Cases decided since 2000 construed in a way favorable to employers the act’s concept of "authorization" in the context of the departing employee. In the typical fact pattern, an employee with authorized access to the network decided to accept another position and, before departing, copied important electronic information to better compete with the former employer in her new job. Judges faced with this scenario generally held that the employee’s "authorization" ceased or was "exceed[ed]" when the employee engaged in conduct intended to benefit the new employer.

In Lockheed Martin Corp. v. Kevin Speed ,1 an August 2006 decision from the Middle District of Florida, the court went against this precedent, declining to construe "authorization" as a transient permission that the employee lost when she switched allegiance to a new master. If followed by other courts, Lockheed could adversely affect CFAA’s utility in the employment context.

When first passed in 1984 as the Counterfeit Access Device and Computer Fraud and Abuse Act of 1984, the CFAA was solely a criminal statute directed at protecting classified, financial and credit information relating only to the government and certain financial institutions. The statute prohibited unauthorized access to "federal interest" computers.

In the early 1990s, Congress recognized the burgeoning use of computers affected nearly all aspects of modern life, and determined that the statute was inadequate to address emerging computer related crimes and abuses.

In 1994, 1996 and 2001, Congress amended the statute to provide increased protection for all computer data involved in interstate commerce as well as for any computer "located outside of United States that is used in a manner that affects interstate or foreign commerce or communications in the United States."

The 1994 amendments also added the civil remedies provision, §1030(g).
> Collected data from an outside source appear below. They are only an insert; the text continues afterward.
Possible Homo sapiens genes, matched automatically to the figure's text: AIMP2, SRC, FGR, FYN, YES1, TNFSF11, AKT1, AKT2, AKT3, EPHB2, MAPK1, MAPK3, TNFRSF11A, NFKB1, RELA, RELB, REL, NFKB2, ITK, SLC22A3, CRK, MAPK14, GRAP2, AHSA1, POLDIP2, MAPK11, MAPK12, MAPK13, MAPK8, MAPK9, MAPK10

Caption: RANK pathway contributes to ET resistance. RANK activation by RANKL activates a signaling cascade that involves several downstream pathways, such as NFκB, AKT, ERK, and MAPK. RANK OE breast tumors are more aggressive, presenting a staminal and mesenchymal phenotype, with increased invasion and metastatic ability. RANKL-RANK pathway activation induces ET resistance through NFκB activation and/or other mechanisms yet to be clarified. Inhibition of RANK pathway signaling, either by blocking RANKL, inhibiting downstream mediators like NFκB, or using senolytic drugs to overcome RANK-induced senescence, may contribute to avoiding or circumventing ET resistance
Paper: Exploring new pathways in endocrine-resistant breast cancer. Inês Soares de Pinho, et al. Explor Target Antitumor Ther. 2022;3(3):337-361. PMC9400750, F5
Pathway figure: Exploring new pathways in endocrine-resistant breast cancer
Type: peptide

Targets:
NMU1 receptor [NMUR1] (agonist, full agonist; pEC50 8.5-9.0; human; PMID 24222478)
NMU2 receptor [NMUR2] (agonist, full agonist; pEC50 8.5-9.0; human; PMID 24222478)

Ligand: HAS-NMU
Skint2 (MGI:MGI:3649629)
GO-CAM causal activity model. Organism: Mus musculus.

Annotated activities:
- Skint2 has T cell receptor binding [PMID 17339463]
- Skint2 acts causally upstream of or within negative regulation of T cell activation [PMID 17339463]
- Skint2 has signaling receptor binding; input macrophage [PMID 17339463]
Other statements:
- Skint2 (located in plasma membrane) [PMID 17339463]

This section provides that "[a]ny person who suffers damage or loss by reason of a violation of this section may maintain a civil action against the violator to obtain compensatory damages and injunctive relief or other equitable relief." 2

Further, as noted, the CFAA was also amended at that time to "protect computers and computer systems covered by the statute from damage by outsiders, who gain access without authorization and by insiders, who intentionally cause damage to a computer."3 Specifically, 18 U.S.C.§1030(a)(5)(A) was modified to prohibit not only unauthorized access to a computer system, but also "transmission of a program, information, code or command" that "intentionally causes damage without authorization." To qualify under the act, the damage must exceed $5,000 in value.

Thus, after the 1994 amendment, the CFAA was no longer limited to protecting computers deemed necessary for national security and the national economy, but instead covered all computer data involved in interstate and foreign commerce while also providing a civil enforcement mechanism.

Early Employment Decisions

After the 1994 and 1996 amendments to the CFAA, there were few reported cases in the employment context. In early 2000, however, three cases were decided that created renewed employer interest in the CFAA.

United States v. Middleton 4 involved a government prosecution for a computer-related crime. The defendant argued that the phrase "one or more individuals" in the operative CFAA provision meant that corporations such as his former employer were not within the act’s reach. He argued that Congress would have used the term "persons" as opposed to "individuals" if it had intended the CFAA to cover damages to a corporation.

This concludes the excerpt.